Friday, September 20, 2019

Employers Beware: New York Has Passed Some Sweeping Changes to its Discrimination and Harassment Laws

On August 12, 2019, Governor Cuomo signed into law a bill that makes changes to New York's discrimination and harassment laws. These changes follow his signing of two other bills on July 10, 2019 that concern equal pay and salary history.  The changes go into effect beginning October 2019 and at various points over the next year.

Summed up, and in general terms, here are some of the changes:

Pay Equity: Equal wages must be provided for employees performing the same or "substantially similar" work under "similar working conditions."

Salary History: Employers are prohibited from soliciting information from an applicant or an employee regarding wage or salary history.

Burden of Proof for Harassment Claims: Employees no longer need to establish that harassing conduct was "severe or pervasive" to prove that harassment has occurred in the workplace; rather, they can now establish a lesser standard by showing that they were merely subjected to "inferior terms, conditions, or privileges of employment." This change is applicable to all claims of harassment - not just sexual harassment.  

Interestingly, and little discussed so far, is a change in the way discrimination is viewed.  Whether or not discrimination has occurred will be viewed through the eyes of the "reasonable victim" of discrimination as opposed to the "reasonable person," which is the current legal standard.  This means that if the victim of alleged discrimination feels that he or she has been discriminated against, this is sufficient, regardless of whether, objectively, a reasonable person may not see the conduct as discriminatory. 

Faragher-Ellerth Defense: Under existing law, once an employee establishes his or her initial burden of showing that he or she was harassed in the workplace, the employer often had a defense, known as the Faragher-Ellerth defense, if the employee did not complain about the harassment to the employer. However, under the new framework, the fact that an employee did not complain is no longer a defense for an employer.

Non-Employees in the Workplace: Similar to last year's change that protected non-employees in the workplace from sexual harassment, non-employees in the workplace are now protected from all forms of unlawful discrimination.

Non-Disclosure Agreements: Until now, it was not uncommon for employers to require their employees to resolve all workplace disputes in confidential binding arbitration, not court. It was also common for workplace discrimination and harassment claims to settle, and in a settlement agreement a provision was included prohibiting employees from disclosing the facts regarding the settlement. Now, similar to last year's change regarding the settlement of sexual harassment complaints and the limitation on the use of mandatory arbitration agreements, NDAs are prohibited for all forms of unlawful discrimination and harassment unless confidentiality is the employee's preference.

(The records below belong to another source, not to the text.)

L-arginine biosynthesis in Zhongshania aliphaticivorans

Class: Amino-acid biosynthesis. Proteins placed by automatic annotation (unreviewed entries).

Sub-pathway: N(2)-acetyl-L-ornithine from L-glutamate
Step 1 of 4: amino-acid N-acetyltransferase (EC 2.3.1.1). Genes: argA (IHBHHGIJ_02955, A0A5S9PPQ8)
  L-glutamate + acetyl-CoA = N-acetyl-L-glutamate + CoA + H(+) [RHEA:24292]
Step 1 of 4: amino-acid N-acetyltransferase (EC 2.3.1.1); glutamate N-acetyltransferase (EC 2.3.1.35). Genes: argJ (IHBHHGIJ_00585, A0A5S9N1I6)
  L-glutamate + acetyl-CoA = N-acetyl-L-glutamate + CoA + H(+) [RHEA:24292]
  N(2)-acetyl-L-ornithine + L-glutamate = N-acetyl-L-glutamate + L-ornithine [RHEA:15349]
Step 2 of 4: acetylglutamate kinase (EC 2.7.2.8). Genes: argB (IHBHHGIJ_03526, A0A5S9PFG0)
  N-acetyl-L-glutamate + ATP = N-acetyl-L-glutamyl 5-phosphate + ADP [RHEA:14629]
Step 3 of 4: N-acetyl-gamma-glutamyl-phosphate reductase (EC 1.2.1.38). Genes: argC (IHBHHGIJ_03620, A0A5S9QWZ4)
  N-acetyl-L-glutamate 5-semialdehyde + phosphate + NADP(+) = N-acetyl-L-glutamyl 5-phosphate + NADPH + H(+) [RHEA:21588]
Step 4 of 4: acetylornithine transaminase (EC 2.6.1.11). Genes: argD (IHBHHGIJ_00256, A0A5S9MVM7)
  N(2)-acetyl-L-ornithine + 2-oxoglutarate = N-acetyl-L-glutamate 5-semialdehyde + L-glutamate [RHEA:18049]

Sub-pathway: carbamoyl phosphate from bicarbonate
Step 1 of 1: carbamoyl-phosphate synthase (glutamine-hydrolyzing) (EC 6.3.5.5). Genes: carA (IHBHHGIJ_00322, A0A5S9N526)
  hydrogencarbonate + L-glutamine + 2 ATP + H2O = carbamoyl phosphate + L-glutamate + 2 ADP + phosphate + 2 H(+) [RHEA:18633]
  L-glutamine + H2O = L-glutamate + NH4(+) [RHEA:15889]
Step 1 of 1: carbamoyl-phosphate synthase (glutamine-hydrolyzing) (EC 6.3.5.5); carbamoyl-phosphate synthase (ammonia) (EC 6.3.4.16). Genes: carB (IHBHHGIJ_00323, A0A5S9MXB3)
  hydrogencarbonate + L-glutamine + 2 ATP + H2O = carbamoyl phosphate + L-glutamate + 2 ADP + phosphate + 2 H(+) [RHEA:18633]
  hydrogencarbonate + NH4(+) + 2 ATP = carbamoyl phosphate + 2 ADP + phosphate + 2 H(+) [RHEA:18029]

Sub-pathway: L-arginine from L-ornithine and carbamoyl phosphate
Step 2 of 3: argininosuccinate synthase (EC 6.3.4.5). Genes: argG (IHBHHGIJ_00417, A0A5S9MYX3)
  L-citrulline + L-aspartate + ATP = 2-(N(omega)-L-arginino)succinate + AMP + diphosphate + H(+) [RHEA:10932]
Step 3 of 3: argininosuccinate lyase (EC 4.3.2.1). Genes: argH (IHBHHGIJ_03559, A0A5S9Q8I9)
  2-(N(omega)-L-arginino)succinate = fumarate + L-arginine [RHEA:24020]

Damages and Attorneys' Fees: Punitive damages are now available in cases of unlawful employment discrimination, and attorneys' fees can be awarded to a prevailing employee. While the provision of attorneys' fees now aligns New York state law with federal law, the provision for uncapped punitive damages now provides for greater remedies than presently permitted under federal law.


The Bottom Line: The new laws are a continuation of certain changes to laws that took effect last year. Together these changes have resulted in a significant alteration of discrimination and harassment law in New York State.  The changes will arguably make it easier for employees to plead and prove sexual harassment and other harassment claims, and will also incentivize employees with the potential for increased damage awards. You can also expect that the revised legal standards, coupled with the expansion of actionable harassment claims beyond just sexual harassment, will result in an increase in litigation.

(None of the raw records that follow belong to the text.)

Organism: Seongchinamella sediminis. Proteins placed by automatic annotation (unreviewed entries).

Sub-pathway: N(2)-acetyl-L-ornithine from L-glutamate
Step 1 of 4: amino-acid N-acetyltransferase (EC 2.3.1.1). Genes: argA (DWB85_09295, A0A3L7DZM6)
  L-glutamate + acetyl-CoA = N-acetyl-L-glutamate + CoA + H(+) [RHEA:24292]
Step 1 of 4: amino-acid N-acetyltransferase (EC 2.3.1.1); glutamate N-acetyltransferase (EC 2.3.1.35). Genes: argJ (DWB85_00875, A0A3L7E1L6)
  L-glutamate + acetyl-CoA = N-acetyl-L-glutamate + CoA + H(+) [RHEA:24292]
  N(2)-acetyl-L-ornithine + L-glutamate = N-acetyl-L-glutamate + L-ornithine [RHEA:15349]
Step 2 of 4: acetylglutamate kinase (EC 2.7.2.8). Genes: argB (DWB85_15175, A0A3L7DTH4)
  N-acetyl-L-glutamate + ATP = N-acetyl-L-glutamyl 5-phosphate + ADP [RHEA:14629]
Step 3 of 4: N-acetyl-gamma-glutamyl-phosphate reductase (EC 1.2.1.38). Genes: argC (DWB85_13645, A0A3L7DU57)
  N-acetyl-L-glutamate 5-semialdehyde + phosphate + NADP(+) = N-acetyl-L-glutamyl 5-phosphate + NADPH + H(+) [RHEA:21588]
Step 4 of 4: acetylornithine transaminase (EC 2.6.1.11). Genes: argD (DWB85_13070, A0A3L7DUH8)
  N(2)-acetyl-L-ornithine + 2-oxoglutarate = N-acetyl-L-glutamate 5-semialdehyde + L-glutamate [RHEA:18049]

Sub-pathway: carbamoyl phosphate from bicarbonate
Step 1 of 1: carbamoyl-phosphate synthase (glutamine-hydrolyzing) (EC 6.3.5.5). Genes: carA (DWB85_16620, A0A3L7DTC4)
  hydrogencarbonate + L-glutamine + 2 ATP + H2O = carbamoyl phosphate + L-glutamate + 2 ADP + phosphate + 2 H(+) [RHEA:18633]
  L-glutamine + H2O = L-glutamate + NH4(+) [RHEA:15889]
Step 1 of 1: carbamoyl-phosphate synthase (glutamine-hydrolyzing) (EC 6.3.5.5); carbamoyl-phosphate synthase (ammonia) (EC 6.3.4.16). Genes: carB (DWB85_16615, A0A3L7DWL4)
  hydrogencarbonate + L-glutamine + 2 ATP + H2O = carbamoyl phosphate + L-glutamate + 2 ADP + phosphate + 2 H(+) [RHEA:18633]
  hydrogencarbonate + NH4(+) + 2 ATP = carbamoyl phosphate + 2 ADP + phosphate + 2 H(+) [RHEA:18029]

Sub-pathway: L-arginine from L-ornithine and carbamoyl phosphate
Step 2 of 3: argininosuccinate synthase (EC 6.3.4.5). Genes: argG (DWB85_17430, A0A3L7DW48)
  L-citrulline + L-aspartate + ATP = 2-(N(omega)-L-arginino)succinate + AMP + diphosphate + H(+) [RHEA:10932]
Step 3 of 3: argininosuccinate lyase (EC 4.3.2.1). Genes: argH (DWB85_14775, A0A3L7DV37)
  2-(N(omega)-L-arginino)succinate = fumarate + L-arginine [RHEA:24020]

Pathway: L-arginine biosynthesis (amino-acid biosynthesis) in Seongchinamella sediminis.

Moreover, previously, state law was interpreted consistently with federal law. However, that will likely no longer be the case. In those cases in which an employee brings claims under federal, state and city law, a court may now need to apply three different legal standards, which will further complicate the litigation of these types of cases.

Employers should ensure that their harassment and discrimination prevention training complies with the new legal standards, and that their procedures for preventing harassment and discrimination are consistent with current best practices. Employers should also review their form employment, confidentiality, arbitration, separation, settlement and other agreements in light of the new laws concerning arbitration and non-disclosure provisions.